Tomorrow's solution: Verkle Trees
(2/25) We begin with a hash function, which transforms an arbitrary dataset into a unique, fixed-length string. A good hash function is irreversible and creates outputs that are indistinguishable from random data.
Think of a hash like a serial number for data of any kind/size.
(3/25) Merkle Trees are made by successive rounds of hashing.
All the data begins on the bottom row (leaf nodes). Then they are grouped together and fed into a hash function. These hashes are grouped (same size) and hashed again, continuing until there is a single (root) node.
(4/25) The purpose a Merkle tree is enable Merkle proofs, which allow verification that a piece of data exists in the underlying dataset (leaf nodes) without transmitting the entire dataset.
This has profound implications for both privacy and bandwidth requirements.
(5/25) The privacy aspects aren't useful for this discussion, but they are worth nothing.
Merkle proofs can verify a piece of data without having to articulate the entire dataset. You do need component pieces of the Merkle tree, but these are just (non-sensitive) hashes.

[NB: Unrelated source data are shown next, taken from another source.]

Valine, leucine and isoleucine biosynthesis in an organism or community that the file does not name
Subsystem of zeta_proteobacterium_SCGC_AB-137-J06_SEED_model (sandialabs/RetSynth), a genome-scale metabolic model of an organism or community that the file does not name. It holds 3 reactions and 2 genes.
The model file names no subsystems; reactions are grouped by the subsystem or pathway that their identifiers have in BiGG, VMH, KEGG or MetaCyc.

1. 2 3 Dihydroxy 3 methylpentanoate hydro lyase (rxn03437_c0), EC 4.2.1.9
   2,3-Dihydroxy-3-methylvalerate => 3MOP + H2O  (cytosol_0)
   Genes: kb|g.29779.CDS.527

2. 3-Isopropylmalate:NAD+ oxidoreductase (rxn03062_c0), EC 1.1.1.85
   NAD + 3-Isopropylmalate <=> 2-isopropyl-3-oxosuccinate + H+ + NADH  (cytosol_0)
   Genes: kb|g.29779.CDS.126

3. 2-Oxo-4-methyl-3-carboxypentanoate decarboxylation (rxn01208_c0)
   2-isopropyl-3-oxosuccinate + H+ => CO2 + 4MOP  (cytosol_0)
   Genes: unknown gene
One subsystem of 887712.6 (emmamglass/PATHGENN), a genome-scale metabolic model of Chlamydia trachomatis L2c: 4 reactions and 1 gene.
The model file names no subsystems; reactions are grouped by the subsystem or pathway that their identifiers have in BiGG, VMH, KEGG or MetaCyc.

- 1,3,4,6-Tetrachloro-1,4-cyclohexadiene + H2O <=> H+ + Cl- + 2,4,5-Trichloro-2,5-cyclohexadiene-1-ol in the cytosol. 1,3,4,6-Tetrachloro-1,4-cyclohexadiene chlorohydrolase (EC 3.8.1.5), encoded by dia:Dtpsy_1592.
- 2,4,5-Trichloro-2,5-cyclohexadiene-1-ol + H2O <=> Cl- + 2,5-Dichloro-2,5-cyclohexadiene-1,4-diol + H+ in the cytosol. LINB2-RXN (EC 3.8.1.5), encoded by dia:Dtpsy_1592.
- beta-BHC + H2O <=> beta-2,3,4,5,6-Pentachlorocyclohexanol + H+ + Cl- in the cytosol. beta-hexachlorocyclohexane halidohydrolase (EC 3.8.1.5), encoded by dia:Dtpsy_1592.
- H2O + beta-2,3,4,5,6-Pentachlorocyclohexanol <=> beta-2,3,5,6-Tetrachloro-1,4-cyclohexanediol + H+ + Cl- in the cytosol. beta-2,3,4,5,6-Pentachlorocyclohexanol halidohydrolase (EC 3.8.1.5), encoded by dia:Dtpsy_1592.

Subsystem: Chlorocyclohexane and chlorobenzene degradation
* Zymosterol <=> 5alpha-Cholesta-7,24-dien-3beta-ol (R04804, EC 5.3.3.5). Catalysed by cholestenol Delta-isomerase: 108344937.
* Desmosterol <=> Cholesterol. Cholesterol + NADP+ <=> Desmosterol + H+ + NADPH (R01457, EC 1.3.1.72). Catalysed by Delta24-sterol reductase: 108340606.
* 7-Dehydrodesmosterol <=> 7-Dehydrocholesterol. 7-Dehydrodesmosterol + NADPH + H+ <=> 7-Dehydrocholesterol + NADP+ (R07507, EC 1.3.1.72). Catalysed by Delta24-sterol reductase: 108340606.
* Lathosterol <=> 5alpha-Cholesta-7,24-dien-3beta-ol. Lathosterol + NADP+ <=> 5alpha-Cholesta-7,24-dien-3beta-ol + NADPH + H+ (R05703, EC 1.3.1.72). Catalysed by Delta24-sterol reductase: 108340606.
* 2-Methylpropanoyl-CoA <=> 2-Methylprop-2-enoyl-CoA. 2-Methylpropanoyl-CoA + Acceptor <=> 2-Methylprop-2-enoyl-CoA + Reduced acceptor (R02661, EC 1.3.8.7). Catalysed by acyl-CoA dehydrogenase: 108321128.
* 2-Methylprop-2-enoyl-CoA <=> (S)-3-Hydroxyisobutyryl-CoA. 2-Methylprop-2-enoyl-CoA + H2O <=> (S)-3-Hydroxyisobutyryl-CoA (R04224, EC 4.2.1.17). Catalysed by enoyl-CoA hydratase: 108331591.
* (S)-3-Hydroxyisobutyryl-CoA <=> (S)-3-Hydroxyisobutyrate. (S)-3-Hydroxyisobutyryl-CoA + H2O <=> CoA + (S)-3-Hydroxyisobutyrate (R05064, EC 3.1.2.4). Catalysed by 3-hydroxyisobutyryl-CoA hydrolase: 108318725, 108336173, 108343039, 108344062, 108344063, 108344065, 108344069, 108345279, 108346818, 108347598, 108347739.
* (S)-3-Hydroxyisobutyrate <=> (S)-Methylmalonate semialdehyde. (S)-3-Hydroxyisobutyrate + NAD+ <=> (S)-Methylmalonate semialdehyde + NADH + H+ (R05066, EC 1.1.1.31). Catalysed by 3-hydroxyisobutyrate dehydrogenase: 108321899, 108327520, 108331369, 108346857; 3-hydroxyisobutyrate/3-hydroxypropionate dehydrogenase: 108342905.
* (S)-Methylmalonate semialdehyde <=> Propanoyl-CoA. (S)-Methylmalonate semialdehyde + CoA + NAD+ <=> Propanoyl-CoA + CO2 + NADH + H+ (R00935, EC 1.2.1.27). Catalysed by malonate-semialdehyde dehydrogenase (acetylating) / methylmalonate-semialdehyde dehydrogenase: 108320304.
* (S)-Methylmalonate semialdehyde <=> Methylmalonate. (S)-Methylmalonate semialdehyde + NAD+ + H2O <=> Methylmalonate + NADH + H+ (R03869, EC 1.2.1.3). Catalysed by aldehyde dehydrogenase (NAD+): 108319579, 108321467, 108323694, 108323921, 108332188, 108334187, 108335268, 108338579, 108342198, 108346120; aldehyde dehydrogenase family 7 member A1: 108331606.
* 2-Methylpropanoyl-CoA <=> [Dihydrolipoyllysine-residue (2-methylpropanoyl)transferase] S-(2-methylpropanoyl)dihydrolipoyllysine. 2-Methylpropanoyl-CoA + Enzyme N6-(dihydrolipoyl)lysine <=> CoA + [Dihydrolipoyllysine-residue (2-methylpropanoyl)transferase] S-(2-methylpropanoyl)dihydrolipoyllysine (R02662, EC 2.3.1.168). Catalysed by 2-oxoisovalerate dehydrogenase E2 component (dihydrolipoyl transacylase): 108343532.
* (9Z,12Z,15Z)-Octadecatrienoic acid <=> Phosphatidylcholine. Phosphatidylcholine + H2O <=> 1-Acyl-sn-glycero-3-phosphocholine + (9Z,12Z,15Z)-Octadecatrienoic acid (R07859, EC 3.1.1.4). Catalysed by secretory phospholipase A2: 108344720; TAG lipase / steryl ester hydrolase / phospholipase A2 / LPA acyltransferase: 108323295, 108326398.
* Phosphatidylcholine <=> Phosphatidate. Phosphatidylcholine + H2O <=> Phosphatidate + Choline (R01310, EC 3.1.4.4). Catalysed by phospholipase D1/2: 108320624, 108321294, 108322306, 108323330, 108323478, 108324250, 108330787, 108331050, 108333372, 108333925, 108334641, 108338311, 108343560, 108347502; phospholipase D3/4: 108330059.
* (9Z,12Z,15Z)-Octadecatrienoic acid <=> Phosphatidylcholine. Phosphatidylcholine + H2O <=> 2-Acyl-sn-glycero-3-phosphocholine + (9Z,12Z,15Z)-Octadecatrienoic acid (R07860, EC 3.1.1.32). Catalysed by phospholipase A1: 108327184, 108328645, 108328794, 108346799; phospholipase A1: 108322647, 108329061.
Murein Biosynthesis in Corynebacterium casei LMG S 19264
Subsystem of EMBL GEMs Corynebacterium casei LMG S 19264, a genome-scale metabolic model of Corynebacterium casei LMG S 19264. It holds 8 reactions and 5 genes.
The model file names no subsystems; reactions are grouped by the subsystem or pathway that their identifiers have in BiGG, VMH, KEGG or MetaCyc.

1. Murein D,D-carboxypeptidase (murein5p3p) (periplasm), EC 3.4.16.4
   H2O + Two linked disacharide pentapeptide and tripeptide murein units (uncrosslinked, middle of chain) => D-Alanine + Two linked disacharide tetrapeptide and tripeptide murein units (uncrosslinked, middle of chain)  (periplasm)
   Genes: WP_025388165.1

2. Murein polymerizing transglycosylase
   2 Undecaprenyl-diphospho-N-acetylmuramoyl-(N-acetylglucosamine)-L-ala-D-glu-meso-2,6-diaminopimeloyl-D-ala-D-ala [cytosol] => 2 H+ [cytosol] + 2 Undecaprenyl diphosphate [cytosol] + Two linked disacharide pentapeptide murein units (uncrosslinked, middle of chain) [periplasm]
   Genes: WP_025388292.1 or WP_081748452.1 or (WP_025388364.1 and WP_081748452.1)

3. Murein crosslinking transpeptidase 1A:(A2pm->D-ala) (periplasm)
   Two linked disacharide pentapeptide murein units (uncrosslinked, middle of chain) => D-Alanine + Two disacharide linked murein units, pentapeptide crosslinked tetrapeptide (A2pm->D-ala) (middle of chain)  (periplasm)
   Genes: WP_025386882.1 or WP_081748452.1

4. Murein D,D-carboxypeptidase (murein5px4p) (periplasm), EC 3.4.16.4
   H2O + Two disacharide linked murein units, pentapeptide crosslinked tetrapeptide (A2pm->D-ala) (middle of chain) => D-Alanine + Two disacharide linked murein units, tetrapeptide corsslinked tetrapeptide (A2pm->D-ala) (middle of chain)  (periplasm)
   Genes: WP_025388165.1

5. Murein crosslinking transpeptidase 1B:(A2pm->A2pm) (periplasm)
   Two linked disacharide pentapeptide murein units (uncrosslinked, middle of chain) => D-Alanyl-D-alanine + Two disacharide linked murein units, pentapeptide corsslinked tripeptide (A2pm->A2pm) (middle of chain)  (periplasm)
   Genes: WP_025386882.1 or WP_081748452.1

6. Murein D,D-carboxypeptidase (murein5p5p) (periplasm), EC 3.4.16.4
   H2O + Two linked disacharide pentapeptide murein units (uncrosslinked, middle of chain) => D-Alanine + Two linked disacharide pentapeptide and tetrapeptide murein units (uncrosslinked, middle of chain)  (periplasm)
   Genes: WP_025388165.1

7. Murein D,D-carboxypeptidase (murein5p4p) (periplasm), EC 3.4.16.4
   H2O + Two linked disacharide pentapeptide and tetrapeptide murein units (uncrosslinked, middle of chain) => D-Alanine + Two linked disacharide tetrapeptide murein units (uncrosslinked, middle of chain)  (periplasm)
   Genes: WP_025388165.1

8. Murein L,D-carboxypeptidase (murein4p4p) (periplasm), EC 3.4.17.13
   H2O + Two linked disacharide tetrapeptide murein units (uncrosslinked, middle of chain) => D-Alanine + Two linked disacharide tetrapeptide and tripeptide murein units (uncrosslinked, middle of chain)  (periplasm)

Genes: WP_025386882.1, WP_081748452.1, WP_025388165.1, WP_025388292.1, WP_025388364.1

(6/25) We are here for the bandwidth implications.
Let's say you want to post a ton of data. No one is interested in all the data, and every one has access to Merkle proofs generation (big assumption).
Instead of posting the entire dataset, you can just post the Merkle root.
(7/25) Don't get me wrong, a Merkle proof is significantly more efficient than naïve approach... but it has its limits.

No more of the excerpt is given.